Chox, I say, you got to do that list of places in India (atleast Bangalore) where we can find children's books!

ChoxBox said...

@Poppy: Will do ma'am!

Praba said...

Grandma tale and that too never-ending...Poppins, this one delightful pick!

Have got to get this. My kids will be able to relate to the Madikeri part - thanks to our recent trip.

As for the second tale, something to be said for the magic of language in regional folklore...and to think something as simple as needle and a well can get kids laughing rolling on the floor. Wow!!

Thanks for this Tulika treasure, all the way from Karnataka, Poppy!

Mamma mia! Me a mamma? said...

Sounds like an absolute delight! Maybe one day you can read it to us in Kannada, till then, I guess I'll have to settle with the English version. I hope I can lay my hands on it!

Sheela said...

Sounds like a brilliant idea, Poppins! Just thinking about the delicious possibilities of making up our own never-ending stories with our kids makes this a treasure.

Cantaloupes.Amma (CA) said...

Sounds like a fun read ... lovely review.... you know what i will pester you for when I come down ... of course a list of all these lovely books and places to find them.

Poppins said...

@Praba: I knew you'd like the grandma bit :)
@M4: But, but you know Kannada don't you?
@Sheela: Yep I thought the same thing too
@CA: You want me to send some to you? Why wait until next time?

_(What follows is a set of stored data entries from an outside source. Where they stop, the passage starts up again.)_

Organism: Thermohalobaculum xanthum. Proteins placed by automatic annotation (unreviewed entries).

Member: D-alanine--D-alanine ligase (EC 6.3.2.4). Genes: ddl (H0I76_10745, A0A8J7M6U7)
  2 D-alanine + ATP = D-alanyl-D-alanine + ADP + phosphate + H(+) [RHEA:11224]
Member: UDP-N-acetylmuramate dehydrogenase (EC 1.3.1.98). Genes: murB (H0I76_10740, A0A8J7M7J9)
  UDP-N-acetyl-alpha-D-muramate + NADP(+) = UDP-N-acetyl-3-O-(1-carboxyvinyl)-alpha-D-glucosamine + NADPH + H(+) [RHEA:12248]
Member: glutamate racemase (EC 5.1.1.3). Genes: murI (H0I76_07215, A0A8J7M6Z3)
  L-glutamate = D-glutamate [RHEA:12813]
Member: UDP-N-acetylmuramoyl-L-alanine--D-glutamate ligase (EC 6.3.2.9). Genes: murD (H0I76_10715, A0A8J7SHF1)
  UDP-N-acetyl-alpha-D-muramoyl-L-alanine + D-glutamate + ATP = UDP-N-acetyl-alpha-D-muramoyl-L-alanyl-D-glutamate + ADP + phosphate + H(+) [RHEA:16429]
Member: UDP-N-acetylglucosamine 1-carboxyvinyltransferase (EC 2.5.1.7). Genes: murA (H0I76_11540, A0A8J7M7K7)
  phosphoenolpyruvate + UDP-N-acetyl-alpha-D-glucosamine = UDP-N-acetyl-3-O-(1-carboxyvinyl)-alpha-D-glucosamine + phosphate [RHEA:18681]
Member: UDP-N-acetylmuramate--L-alanine ligase (EC 6.3.2.8). Genes: murC (H0I76_10730, A0A8J7M7E1)
  UDP-N-acetyl-alpha-D-muramate + L-alanine + ATP = UDP-N-acetyl-alpha-D-muramoyl-L-alanine + ADP + phosphate + H(+) [RHEA:23372]
Member: UDP-N-acetylmuramoyl-L-alanyl-D-glutamate--2,6-diaminopimelate ligase (EC 6.3.2.13). Genes: murE (H0I76_10695, A0A8J7SEQ6)
  UDP-N-acetyl-alpha-D-muramoyl-L-alanyl-D-glutamate + meso-2,6-diaminopimelate + ATP = UDP-N-acetyl-alpha-D-muramoyl-L-alanyl-gamma-D-glutamyl-meso-2,6-diaminopimelate + ADP + phosphate + H(+) [RHEA:23676]
Member: peptidoglycan glycosyltransferase (EC 2.4.99.28). Genes: rodA (H0I76_01945, A0A8J7M496), H0I76_15190 (A0A8J7M926), mtgA (H0I76_15315, A0A8J7MAE5), H0I76_02140 (A0A8J7SCM2)
  [GlcNAc-(1->4)-Mur2Ac(oyl-L-Ala-gamma-D-Glu-L-Lys-D-Ala-D-Ala)](n)-di-trans,octa-cis-undecaprenyl diphosphate + beta-D-GlcNAc-(1->4)-Mur2Ac(oyl-L-Ala-gamma-D-Glu-L-Lys-D-Ala-D-Ala)-di-trans,octa-cis-undecaprenyl diphosphate = [GlcNAc-(1->4)-Mur2Ac(oyl-L-Ala-gamma-D-Glu-L-Lys-D-Ala-D-Ala)](n+1)-di-trans,octa-cis-undecaprenyl diphosphate + di-trans,octa-cis-undecaprenyl diphosphate + H(+) [RHEA:23708]
Member: UDP-N-acetylmuramoyl-tripeptide--D-alanyl-D-alanine ligase (EC 6.3.2.10). Genes: murF (H0I76_10700, A0A8J7SCU3)
  D-alanyl-D-alanine + UDP-N-acetyl-alpha-D-muramoyl-L-alanyl-gamma-D-glutamyl-meso-2,6-diaminopimelate + ATP = UDP-N-acetyl-alpha-D-muramoyl-L-alanyl-gamma-D-glutamyl-meso-2,6-diaminopimeloyl-D-alanyl-D-alanine + ADP + phosphate + H(+) [RHEA:28374]
Member: phospho-N-acetylmuramoyl-pentapeptide-transferase (EC 2.7.8.13). Genes: mraY (H0I76_10705, A0A8J7M8J4)
  UDP-N-acetyl-alpha-D-muramoyl-L-alanyl-gamma-D-glutamyl-meso-2,6-diaminopimeloyl-D-alanyl-D-alanine + di-trans,octa-cis-undecaprenyl phosphate = di-trans,octa-cis-undecaprenyl diphospho-N-acetyl-alpha-D-muramoyl-L-alanyl-D-glutamyl-meso-2,6-diaminopimeloyl-D-alanyl-D-alanine + UMP [RHEA:28386]
Member: undecaprenyldiphospho-muramoylpentapeptide beta-N-acetylglucosaminyltransferase (EC 2.4.1.227). Genes: murG (H0I76_10725, A0A8J7M852)
  di-trans,octa-cis-undecaprenyl diphospho-N-acetyl-alpha-D-muramoyl-L-alanyl-D-glutamyl-meso-2,6-diaminopimeloyl-D-alanyl-D-alanine + UDP-N-acetyl-alpha-D-glucosamine = di-trans,octa-cis-undecaprenyl diphospho-[N-acetyl-alpha-D-glucosaminyl-(1->4)]-N-acetyl-alpha-D-muramoyl-L-alanyl-D-glutamyl-meso-2,6-diaminopimeloyl-D-alanyl-D-alanine + UDP + H(+) [RHEA:31227]
Other members. Genes: H0I76_01590 (A0A8J7M445), H0I76_04395 (A0A8J7M4W7), H0I76_04800 (A0A8J7M614), H0I76_07960 (A0A8J7M7H1), murJ (H0I76_14870, A0A8J7M8E4), H0I76_13985 (A0A8J7M9L2), H0I76_05290 (A0A8J7SCB0), H0I76_13995 (A0A8J7SDV7)

Pathway: peptidoglycan biosynthesis (cell wall biogenesis) in Thermohalobaculum xanthum.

Kowsalya Subramanian said...

I have read a similar Birbal Story where Akbar tortures all his ministers to give him a story everyday and Birbal comes up with an idea. The story starts with a farmer sowing seeds and harvesting and storing them in a big granary and through a small hole, one bird take those grains and day two it becomes two and so on. The story would end only when all the grains in the granary has been emptied by the birds..
But this needle story is more hilarious than that. will try to get hold of it. :)

Poppins said...

@Kowsalya: Ah yes I've heard that one too - this is a bit more funny and interactive though - try it, Abhi will like it!

utbtkids said...

I am ordering it :)

dipali said...

Delightful story and review!

Poppins said...

@Utbt :)
@Dipali: Thanks Dips!

Uma said...

That sounds like a book that is a must on my bookshelf! I can imagine how my lil one would react...will pick it up this weekend.